WHAT THE EXERCISE ASKS - The lines of the records that include "synthase" should all be copied.

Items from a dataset
==============================

An interstitial lung disease that is characterized by destruction, scarring, and thickening of the interstitial lung tissues and progressive pulmonary function loss in a restrictive pattern, has symptom progressive shortness of breath, fatigue, and chronic cough, possibly has material basis in exposure to certain chemicals, autoimmune conditions, and radiation. It can be caused by inhaling hazardous chemicals, certain diseases, medication and genetics or unknown causes.

Associated genes (110):
- top2a (DNA topoisomerase II alpha): implicated via orthology, IEA based on TOP2A (Hsa)
- cxcl8b.3 (C-X-C motif chemokine ligand 8b, tandem duplicate 3): implicated via orthology, IEA based on CXCL8 (Hsa)
- ccl19b (C-C motif chemokine ligand 19b): marker via orthology, IEA based on CCL19 (Hsa)
- chia.4 (chitinase, acidic.4): implicated via orthology, IEA based on CHIT1 (Hsa)
- il1b (interleukin 1, beta): implicated via orthology, IEA based on Il1b (Rno)
- smad4a (SMAD family member 4a): implicated via orthology, IEA based on Smad4 (Rno)
- cdh1 (cadherin 1, type 1, E-cadherin (epithelial)): marker via orthology, IEA based on CDH1 (Hsa), Cdh1 (Rno)
- nkx2-5 (NK2 homeobox 5): marker via orthology, IEA based on Nkx2-5 (Rno)
- edn1 (endothelin 1): marker via orthology, IEA based on EDN1 (Hsa), Edn1 (Rno)
- b3gat1a (beta-1,3-glucuronyltransferase 1 (glucuronosyltransferase P) a): marker via orthology, IEA based on B3gat1 (Rno)
- plaub (plasminogen activator, urokinase b): implicated via orthology, IEA based on PLAU (Hsa), Plau (Rno)
- si:ch211-226m16.2 (si:ch211-226m16.2): marker via orthology, IEA based on CHI3L1 (Hsa)
- pdgfra (platelet-derived growth factor receptor, alpha polypeptide): marker via orthology, IEA based on Pdgfra (Rno)
- ngfb (nerve growth factor b (beta polypeptide)): marker via orthology, IEA based on NGF (Hsa)
- tnfa (tumor necrosis factor a (TNF superfamily, member 2)): implicated via orthology, IEA based on TNF (Hsa)
- nfe2l2a (nfe2 like bZIP transcription factor 2a): implicated via orthology, IEA based on Nfe2l2 (Rno)
- tlr9 (toll-like receptor 9): marker via orthology, IEA based on TLR9 (Hsa)
- chia.2 (chitinase, acidic.2): implicated via orthology, IEA based on CHIT1 (Hsa)
- si:cabz01093077.1 (si:cabz01093077.1): marker via orthology, IEA based on Ccr8 (Rno)
- il17a/f3 (interleukin 17a/f3): marker via orthology, IEA based on IL17A (Hsa), Il17a (Rno)
- icam3 (intercellular adhesion molecule 3): marker via orthology, IEA based on Icam1 (Rno)
- sftpbb (surfactant protein Bb): implicated via orthology, IEA based on SFTPB (Hsa)
- ptgs2b (prostaglandin-endoperoxide synthase 2b): implicated via orthology, IEA based on PTGS2 (Hsa) | marker via orthology, IEA based on Ptgs2 (Rno)
- anxa1d (annexin A1d): marker via orthology, IEA based on Anxa1 (Rno)
- dnm1l (dynamin 1L): marker via orthology, IEA based on DNM1L (Hsa), Dnm1l (Rno)
- il17a/f1 (interleukin 17a/f1): marker via orthology, IEA based on IL17A (Hsa), Il17a (Rno)
- agt (angiotensinogen): implicated via orthology, IEA based on Agt (Rno)
- hgfb (hepatocyte growth factor b): marker via orthology, IEA based on HGF (Hsa)
- ccr11.1 (chemokine (C-C motif) receptor 11.1): marker via orthology, IEA based on CCR5 (Hsa), Ccr4 (Rno)
- cdh31 (cadherin 31): marker via orthology, IEA based on Cdh1 (Rno)
- il17a/f2 (interleukin 17a/f2): marker via orthology, IEA based on Il17a (Rno)
- chia.1 (chitinase, acidic.1): implicated via orthology, IEA based on CHIT1 (Hsa)
- egfra (epidermal growth factor receptor a (erythroblastic leukemia viral (v-erb-b) oncogene homolog, avian)): marker via orthology, IEA based on Egfr (Rno)
- mbl2 (mannose binding lectin 2): implicated via orthology, IEA based on MBL2 (Hsa)
- cxcl8a (C-X-C motif chemokine ligand 8a): implicated via orthology, IEA based on CXCL8 (Hsa)
- ccl39.6 (chemokine (C-C motif) ligand 39, duplicate 6): marker via orthology, IEA based on CCL22 (Hsa)
- hsp90aa1.1 (heat shock protein 90 alpha family class A member 1, tandem duplicate 1): marker via orthology, IEA based on Hsp90aa1 (Rno)
- ccl19a.2 (C-C motif chemokine ligand 19a, tandem duplicate 2): marker via orthology, IEA based on CCL19 (Hsa)
- alox5a (arachidonate 5-lipoxygenase a): marker via orthology, IEA based on ALOX5 (Hsa)
- ccn2a (cellular communication network factor 2a): marker via orthology, IEA based on Ccn2 (Rno)
- gstp1.2 (glutathione S-transferase pi 1.2): marker via orthology, IEA based on GSTP1 (Hsa)
- egr1 (early growth response 1): marker via orthology, IEA based on EGR1 (Hsa)
- hspd1 (heat shock protein family D (Hsp60) member 1): marker via orthology, IEA based on Hspd1 (Rno)
- tgfb1b (transforming growth factor, beta 1b): implicated via orthology, IEA based on TGFB1 (Hsa)
- il13 (interleukin 13): marker via orthology, IEA based on IL13 (Hsa)
- ap3b1a (adaptor related protein complex 3 subunit beta 1a): implicated via orthology, IEA based on AP3B1 (Hsa)
- il1fma (interleukin-1 family member A): implicated via orthology, IEA based on IL1RN (Hsa) | marker via orthology, IEA based on IL1RN (Hsa)
- chrm3a (cholinergic receptor, muscarinic 3a): implicated via orthology, IEA based on CHRM3 (Hsa)
- ccl35.2 (chemokine (C-C motif) ligand 35, duplicate 2): marker via orthology, IEA based on Ccl2 (Rno)
- bdnf (brain derived neurotrophic factor): marker via orthology, IEA based on BDNF (Hsa)
- sftpba (surfactant protein Ba): implicated via orthology, IEA based on SFTPB (Hsa)
- ccl19a.1 (C-C motif chemokine ligand 19a, tandem duplicate 1): marker via orthology, IEA based on CCL19 (Hsa)
- anxa1b (annexin A1b): marker via orthology, IEA based on Anxa1 (Rno)
- alox5b.1 (arachidonate 5-lipoxygenase b, tandem duplicate 1): marker via orthology, IEA based on ALOX5 (Hsa)
- cdh28 (cadherin 28): marker via orthology, IEA based on Cdh1 (Rno)
- cysltr1 (cysteinyl leukotriene receptor 1): marker via orthology, IEA based on Cysltr1 (Rno)
- stat1a (signal transducer and activator of transcription 1a): implicated via orthology, IEA based on Stat1 (Rno)
- cd36 (CD36 molecule (CD36 blood group)): implicated via orthology, IEA based on Cd36 (Rno)
- hbl1 (hexose-binding lectin 1): implicated via orthology, IEA based on MBL2 (Hsa)
- hbl2 (hexose-binding lectin 2): implicated via orthology, IEA based on MBL2 (Hsa)
- jag1b (jagged canonical Notch ligand 1b): marker via orthology, IEA based on Jag1 (Rno)
- ccr2 (C-C motif chemokine receptor 2): marker via orthology, IEA based on CCR5 (Hsa)
- serpine1 (serpin peptidase inhibitor, clade E (nexin, plasminogen activator inhibitor type 1), member 1): marker via orthology, IEA based on Serpine1 (Rno) | implicated via orthology, IEA based on SERPINE1 (Hsa), Serpine1 (Rno)
- fam111a.1 (FAM111 trypsin like peptidase A, tandem duplicate 1): implicated via orthology, IEA based on FAM111B (Hsa)
- notch1b (notch receptor 1b): marker via orthology, IEA based on Notch1 (Rno)
- badb (BCL2 associated agonist of cell death b): marker via orthology, IEA based on Bad (Rno)
- si:dkey-30c15.12 (si:dkey-30c15.12): marker via orthology, IEA based on CDH1 (Hsa), Cdh1 (Rno)
- tgfbr2b (transforming growth factor beta receptor 2b): marker via orthology, IEA based on Tgfbr2 (Rno)
- alox5b.3 (arachidonate 5-lipoxygenase b, tandem duplicate 3): marker via orthology, IEA based on ALOX5 (Hsa)
- hbl4 (hexose-binding lectin 4): implicated via orthology, IEA based on MBL2 (Hsa)
- twist1b (twist family bHLH transcription factor 1b): marker via orthology, IEA based on TWIST1 (Hsa)
- plaua (plasminogen activator, urokinase a): implicated via orthology, IEA based on PLAU (Hsa), Plau (Rno)
- tgfb1a (transforming growth factor, beta 1a): implicated via orthology, IEA based on TGFB1 (Hsa), Tgfb1 (Rno) | marker via orthology, IEA based on Tgfb1 (Rno)
- chia.3 (chitinase, acidic.3): implicated via orthology, IEA based on CHIT1 (Hsa)
- fam111a.2 (FAM111 trypsin like peptidase A, tandem duplicate 2): implicated via orthology, IEA based on FAM111B (Hsa)
- tnfb (tumor necrosis factor b (TNF superfamily, member 2)): implicated via orthology, IEA based on TNF (Hsa)
- si:ch73-208g10.1 (si:ch73-208g10.1): marker via orthology, IEA based on Icam1 (Rno)
- col1a1a (collagen, type I, alpha 1a): marker via orthology, IEA based on Col1a1 (Rno)
- tgfbr2a (transforming growth factor beta receptor 2a): marker via orthology, IEA based on Tgfbr2 (Rno)
- ccl38.1 (chemokine (C-C motif) ligand 38, duplicate 1): marker via orthology, IEA based on Ccl2 (Rno)
- mfn2 (mitofusin 2): marker via orthology, IEA based on Mfn2 (Rno)
- igfbp5a (insulin like growth factor binding protein 5a): marker via orthology, IEA based on IGFBP5 (Hsa)
- tgfa (transforming growth factor, alpha): implicated via orthology, IEA based on TGFA (Hsa)
- mmp9 (matrix metallopeptidase 9): marker via orthology, IEA based on Mmp9 (Rno)
- chrm3b (cholinergic receptor, muscarinic 3b): implicated via orthology, IEA based on CHRM3 (Hsa)
- chia.5 (chitinase, acidic.5): implicated via orthology, IEA based on CHIT1 (Hsa)
- twist1a (twist family bHLH transcription factor 1a): marker via orthology, IEA based on TWIST1 (Hsa)
- smad4b (SMAD family member 4b): implicated via orthology, IEA based on Smad4 (Rno)
- cat (catalase): marker via orthology, IEA based on CAT (Hsa)
- vwf (von Willebrand factor): marker via orthology, IEA based on Vwf (Rno)
- alox5b.2 (arachidonate 5-lipoxygenase b, tandem duplicate 2): marker via orthology, IEA based on ALOX5 (Hsa)
- igfbp3 (insulin like growth factor binding protein 3): marker via orthology, IEA based on IGFBP3 (Hsa)
- ngfa (nerve growth factor a (beta polypeptide)): marker via orthology, IEA based on NGF (Hsa)
- cxcl8b.1 (C-X-C motif chemokine ligand 8b, tandem duplicate 1): implicated via orthology, IEA based on CXCL8 (Hsa)
- hsp90ab1 (heat shock protein 90 alpha family class B member 1): marker via orthology, IEA based on Hsp90ab1 (Rno)
- igfbp5b (insulin like growth factor binding protein 5b): marker via orthology, IEA based on IGFBP5 (Hsa)
- anxa1a (annexin A1a): marker via orthology, IEA based on Anxa1 (Rno)
- hgfa (hepatocyte growth factor a): marker via orthology, IEA based on HGF (Hsa)
- il15 (interleukin 15): marker via orthology, IEA based on IL15 (Hsa)
- gstp1.1 (glutathione S-transferase pi 1.1): marker via orthology, IEA based on GSTP1 (Hsa)
- hsp90aa1.2 (heat shock protein 90 alpha family class A member 1, tandem duplicate 2): marker via orthology, IEA based on Hsp90aa1 (Rno)
- ap3b1b (adaptor related protein complex 3 subunit beta 1b): implicated via orthology, IEA based on AP3B1 (Hsa)
- anxa1c (annexin A1c): marker via orthology, IEA based on Anxa1 (Rno)
- bada (BCL2 associated agonist of cell death a): marker via orthology, IEA based on Bad (Rno)
- tfpia (tissue factor pathway inhibitor a): implicated via orthology, IEA based on TFPI (Hsa)
- col1a1b (collagen, type I, alpha 1b): marker via orthology, IEA based on Col1a1 (Rno)
- ccl38.6 (chemokine (C-C motif) ligand 38, duplicate 6): marker via orthology, IEA based on CCL11 (Hsa), Ccl2 (Rno)
- col1a2 (collagen, type I, alpha 2): marker via orthology, IEA based on Col1a2 (Rno)
- ptgs2a (prostaglandin-endoperoxide synthase 2a): marker via orthology, IEA based on Ptgs2 (Rno) | implicated via orthology, IEA based on PTGS2 (Hsa)
- bdkrb1 (bradykinin receptor B1): implicated via orthology, IEA based on BDKRB1 (Hsa)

==============================

REPLY -
- ptgs2b (prostaglandin-endoperoxide synthase 2b): implicated via orthology, IEA based on PTGS2 (Hsa) | marker via orthology, IEA based on Ptgs2 (Rno)
- ptgs2a (prostaglandin-endoperoxide synthase 2a): marker via orthology, IEA based on Ptgs2 (Rno) | implicated via orthology, IEA based on PTGS2 (Hsa)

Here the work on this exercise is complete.